■ Your assignment: Where the material below has a line containing "Organism: Fusobacterium nucleatum", start repeating exactly, and keep going through the line containing "- PPi + Nicotinate", with no other lines.

■ Records for processing:
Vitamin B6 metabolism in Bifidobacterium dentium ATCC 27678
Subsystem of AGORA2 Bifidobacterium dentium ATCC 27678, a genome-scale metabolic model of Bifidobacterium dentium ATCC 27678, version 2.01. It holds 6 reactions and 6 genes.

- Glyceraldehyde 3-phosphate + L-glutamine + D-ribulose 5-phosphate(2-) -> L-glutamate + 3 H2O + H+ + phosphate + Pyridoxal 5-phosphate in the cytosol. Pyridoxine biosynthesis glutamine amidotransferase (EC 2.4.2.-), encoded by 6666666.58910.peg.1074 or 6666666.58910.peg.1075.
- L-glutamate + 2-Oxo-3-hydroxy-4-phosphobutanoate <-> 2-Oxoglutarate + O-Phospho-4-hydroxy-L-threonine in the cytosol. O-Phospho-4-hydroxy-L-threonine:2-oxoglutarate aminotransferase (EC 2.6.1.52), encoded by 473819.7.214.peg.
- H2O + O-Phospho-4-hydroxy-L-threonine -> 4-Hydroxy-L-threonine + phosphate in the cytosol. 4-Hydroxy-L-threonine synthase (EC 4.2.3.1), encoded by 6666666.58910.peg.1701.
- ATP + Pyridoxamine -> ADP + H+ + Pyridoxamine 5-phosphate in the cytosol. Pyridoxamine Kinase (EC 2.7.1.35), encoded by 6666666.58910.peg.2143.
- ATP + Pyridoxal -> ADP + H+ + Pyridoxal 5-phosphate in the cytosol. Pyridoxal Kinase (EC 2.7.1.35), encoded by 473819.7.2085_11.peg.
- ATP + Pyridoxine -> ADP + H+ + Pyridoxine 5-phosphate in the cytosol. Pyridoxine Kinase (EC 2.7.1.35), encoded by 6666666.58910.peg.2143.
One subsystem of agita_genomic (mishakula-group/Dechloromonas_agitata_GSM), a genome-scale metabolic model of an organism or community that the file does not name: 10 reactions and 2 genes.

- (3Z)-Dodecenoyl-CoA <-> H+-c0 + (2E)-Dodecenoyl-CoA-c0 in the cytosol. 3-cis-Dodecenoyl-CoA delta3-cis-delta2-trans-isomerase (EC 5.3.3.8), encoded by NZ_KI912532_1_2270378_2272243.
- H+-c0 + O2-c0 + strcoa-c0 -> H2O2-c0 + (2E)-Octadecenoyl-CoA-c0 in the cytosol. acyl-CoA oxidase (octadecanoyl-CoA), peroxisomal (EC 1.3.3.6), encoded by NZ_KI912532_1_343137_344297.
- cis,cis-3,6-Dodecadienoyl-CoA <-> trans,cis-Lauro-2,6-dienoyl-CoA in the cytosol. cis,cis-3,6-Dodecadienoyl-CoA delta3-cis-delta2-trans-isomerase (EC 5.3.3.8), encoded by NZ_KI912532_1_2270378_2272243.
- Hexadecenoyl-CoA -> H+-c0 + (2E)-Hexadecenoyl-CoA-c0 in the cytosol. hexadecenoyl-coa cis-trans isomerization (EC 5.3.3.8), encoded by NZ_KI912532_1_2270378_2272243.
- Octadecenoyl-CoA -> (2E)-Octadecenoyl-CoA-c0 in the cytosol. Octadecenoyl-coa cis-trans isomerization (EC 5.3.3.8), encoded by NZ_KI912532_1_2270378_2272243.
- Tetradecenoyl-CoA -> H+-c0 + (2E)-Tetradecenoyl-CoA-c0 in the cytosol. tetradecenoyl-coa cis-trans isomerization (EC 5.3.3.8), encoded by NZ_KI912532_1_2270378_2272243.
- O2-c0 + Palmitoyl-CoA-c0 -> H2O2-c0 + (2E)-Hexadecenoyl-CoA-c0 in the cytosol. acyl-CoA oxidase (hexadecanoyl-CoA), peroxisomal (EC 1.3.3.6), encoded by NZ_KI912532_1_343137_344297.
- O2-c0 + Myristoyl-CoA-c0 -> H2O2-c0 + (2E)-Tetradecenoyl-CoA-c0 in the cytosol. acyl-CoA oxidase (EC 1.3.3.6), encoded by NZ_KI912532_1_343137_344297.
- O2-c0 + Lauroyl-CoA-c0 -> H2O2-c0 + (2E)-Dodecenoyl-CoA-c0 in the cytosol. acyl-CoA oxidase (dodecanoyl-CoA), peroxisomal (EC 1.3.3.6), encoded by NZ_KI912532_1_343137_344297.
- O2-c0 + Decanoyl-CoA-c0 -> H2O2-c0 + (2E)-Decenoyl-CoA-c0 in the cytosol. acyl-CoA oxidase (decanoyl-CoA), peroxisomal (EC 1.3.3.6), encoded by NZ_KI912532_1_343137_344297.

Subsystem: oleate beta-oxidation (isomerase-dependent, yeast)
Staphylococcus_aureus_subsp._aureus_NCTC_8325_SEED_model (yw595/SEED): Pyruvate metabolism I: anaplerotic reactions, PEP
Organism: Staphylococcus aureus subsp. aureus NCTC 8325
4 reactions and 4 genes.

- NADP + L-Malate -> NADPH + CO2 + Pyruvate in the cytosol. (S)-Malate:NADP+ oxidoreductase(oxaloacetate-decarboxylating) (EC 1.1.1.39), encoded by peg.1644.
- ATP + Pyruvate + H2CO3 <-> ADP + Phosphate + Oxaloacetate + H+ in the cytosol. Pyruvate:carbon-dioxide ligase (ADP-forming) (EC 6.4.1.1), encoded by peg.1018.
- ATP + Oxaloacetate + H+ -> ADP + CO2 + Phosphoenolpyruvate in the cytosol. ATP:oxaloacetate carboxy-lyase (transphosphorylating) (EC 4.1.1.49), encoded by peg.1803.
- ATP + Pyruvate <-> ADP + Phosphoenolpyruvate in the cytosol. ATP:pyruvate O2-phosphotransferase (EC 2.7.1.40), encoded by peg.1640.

* * *

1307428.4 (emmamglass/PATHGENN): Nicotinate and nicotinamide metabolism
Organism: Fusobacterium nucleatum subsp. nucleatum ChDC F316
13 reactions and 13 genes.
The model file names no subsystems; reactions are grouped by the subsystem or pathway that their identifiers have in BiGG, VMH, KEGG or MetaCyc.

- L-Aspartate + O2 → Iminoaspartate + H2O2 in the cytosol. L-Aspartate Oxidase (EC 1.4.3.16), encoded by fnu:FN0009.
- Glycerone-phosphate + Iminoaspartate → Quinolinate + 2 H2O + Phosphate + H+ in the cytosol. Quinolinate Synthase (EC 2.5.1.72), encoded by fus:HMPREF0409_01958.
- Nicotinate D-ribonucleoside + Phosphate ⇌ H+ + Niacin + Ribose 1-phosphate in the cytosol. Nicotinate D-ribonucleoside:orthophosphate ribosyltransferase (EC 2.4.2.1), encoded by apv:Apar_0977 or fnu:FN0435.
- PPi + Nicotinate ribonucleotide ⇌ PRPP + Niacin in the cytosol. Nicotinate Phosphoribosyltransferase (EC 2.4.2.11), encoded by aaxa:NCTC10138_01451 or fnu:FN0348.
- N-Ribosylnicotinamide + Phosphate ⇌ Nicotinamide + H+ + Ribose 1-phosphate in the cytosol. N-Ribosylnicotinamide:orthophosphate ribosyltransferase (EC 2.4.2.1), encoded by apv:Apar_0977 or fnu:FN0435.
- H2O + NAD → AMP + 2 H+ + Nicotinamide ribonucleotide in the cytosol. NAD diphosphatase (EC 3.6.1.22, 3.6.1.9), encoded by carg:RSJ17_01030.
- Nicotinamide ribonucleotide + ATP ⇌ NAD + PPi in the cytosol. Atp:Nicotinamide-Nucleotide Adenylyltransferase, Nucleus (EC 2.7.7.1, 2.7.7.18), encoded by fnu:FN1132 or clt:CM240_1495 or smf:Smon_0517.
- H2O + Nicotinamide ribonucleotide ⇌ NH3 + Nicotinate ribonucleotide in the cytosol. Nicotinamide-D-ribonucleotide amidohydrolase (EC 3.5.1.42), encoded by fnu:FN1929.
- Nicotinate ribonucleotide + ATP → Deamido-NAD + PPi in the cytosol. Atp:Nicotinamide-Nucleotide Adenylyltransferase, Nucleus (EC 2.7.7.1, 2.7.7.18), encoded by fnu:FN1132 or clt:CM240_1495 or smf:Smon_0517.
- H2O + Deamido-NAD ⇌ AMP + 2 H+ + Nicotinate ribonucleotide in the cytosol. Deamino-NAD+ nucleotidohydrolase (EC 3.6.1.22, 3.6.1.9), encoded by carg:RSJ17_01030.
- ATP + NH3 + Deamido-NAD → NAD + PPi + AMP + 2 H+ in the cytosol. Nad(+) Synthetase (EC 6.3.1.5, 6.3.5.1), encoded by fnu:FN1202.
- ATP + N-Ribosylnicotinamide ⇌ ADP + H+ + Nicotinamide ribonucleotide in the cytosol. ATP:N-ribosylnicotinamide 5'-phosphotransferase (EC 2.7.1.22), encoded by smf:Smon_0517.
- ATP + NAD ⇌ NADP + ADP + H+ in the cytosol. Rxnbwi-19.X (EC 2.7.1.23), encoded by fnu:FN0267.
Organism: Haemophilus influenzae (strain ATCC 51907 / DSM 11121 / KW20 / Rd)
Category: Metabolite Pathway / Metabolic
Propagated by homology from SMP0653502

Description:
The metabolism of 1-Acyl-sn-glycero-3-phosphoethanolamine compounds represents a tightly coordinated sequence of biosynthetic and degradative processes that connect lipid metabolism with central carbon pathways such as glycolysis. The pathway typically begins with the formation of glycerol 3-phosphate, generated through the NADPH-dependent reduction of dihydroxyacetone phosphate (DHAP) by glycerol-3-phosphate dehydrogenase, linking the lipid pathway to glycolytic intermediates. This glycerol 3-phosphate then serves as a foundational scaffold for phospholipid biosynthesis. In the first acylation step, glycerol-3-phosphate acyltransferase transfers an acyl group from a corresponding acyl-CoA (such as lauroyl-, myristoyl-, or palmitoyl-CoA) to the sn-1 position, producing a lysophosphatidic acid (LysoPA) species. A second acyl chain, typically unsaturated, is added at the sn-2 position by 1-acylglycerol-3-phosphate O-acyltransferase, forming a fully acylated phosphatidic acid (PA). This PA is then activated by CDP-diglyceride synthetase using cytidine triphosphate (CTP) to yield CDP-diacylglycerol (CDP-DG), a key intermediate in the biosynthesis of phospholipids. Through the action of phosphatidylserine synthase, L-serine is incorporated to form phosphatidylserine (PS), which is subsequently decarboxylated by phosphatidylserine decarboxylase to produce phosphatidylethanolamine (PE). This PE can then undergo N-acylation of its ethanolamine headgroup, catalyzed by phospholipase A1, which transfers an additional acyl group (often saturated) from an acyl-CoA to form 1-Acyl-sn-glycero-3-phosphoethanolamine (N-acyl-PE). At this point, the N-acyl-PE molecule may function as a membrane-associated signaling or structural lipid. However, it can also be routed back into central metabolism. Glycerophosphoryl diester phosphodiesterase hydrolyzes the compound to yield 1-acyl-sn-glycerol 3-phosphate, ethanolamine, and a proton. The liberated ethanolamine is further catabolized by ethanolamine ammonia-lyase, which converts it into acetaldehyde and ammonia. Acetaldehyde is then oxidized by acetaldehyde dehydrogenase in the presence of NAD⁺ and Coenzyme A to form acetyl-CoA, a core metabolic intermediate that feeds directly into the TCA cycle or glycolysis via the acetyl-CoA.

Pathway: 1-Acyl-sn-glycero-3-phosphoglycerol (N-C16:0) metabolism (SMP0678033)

■ Solution:
Organism: Fusobacterium nucleatum subsp. nucleatum ChDC F316
13 reactions and 13 genes.
The model file names no subsystems; reactions are grouped by the subsystem or pathway that their identifiers have in BiGG, VMH, KEGG or MetaCyc.

- L-Aspartate + O2 → Iminoaspartate + H2O2 in the cytosol. L-Aspartate Oxidase (EC 1.4.3.16), encoded by fnu:FN0009.
- Glycerone-phosphate + Iminoaspartate → Quinolinate + 2 H2O + Phosphate + H+ in the cytosol. Quinolinate Synthase (EC 2.5.1.72), encoded by fus:HMPREF0409_01958.
- Nicotinate D-ribonucleoside + Phosphate ⇌ H+ + Niacin + Ribose 1-phosphate in the cytosol. Nicotinate D-ribonucleoside:orthophosphate ribosyltransferase (EC 2.4.2.1), encoded by apv:Apar_0977 or fnu:FN0435.
- PPi + Nicotinate ribonucleotide ⇌ PRPP + Niacin in the cytosol. Nicotinate Phosphoribosyltransferase (EC 2.4.2.11), encoded by aaxa:NCTC10138_01451 or fnu:FN0348.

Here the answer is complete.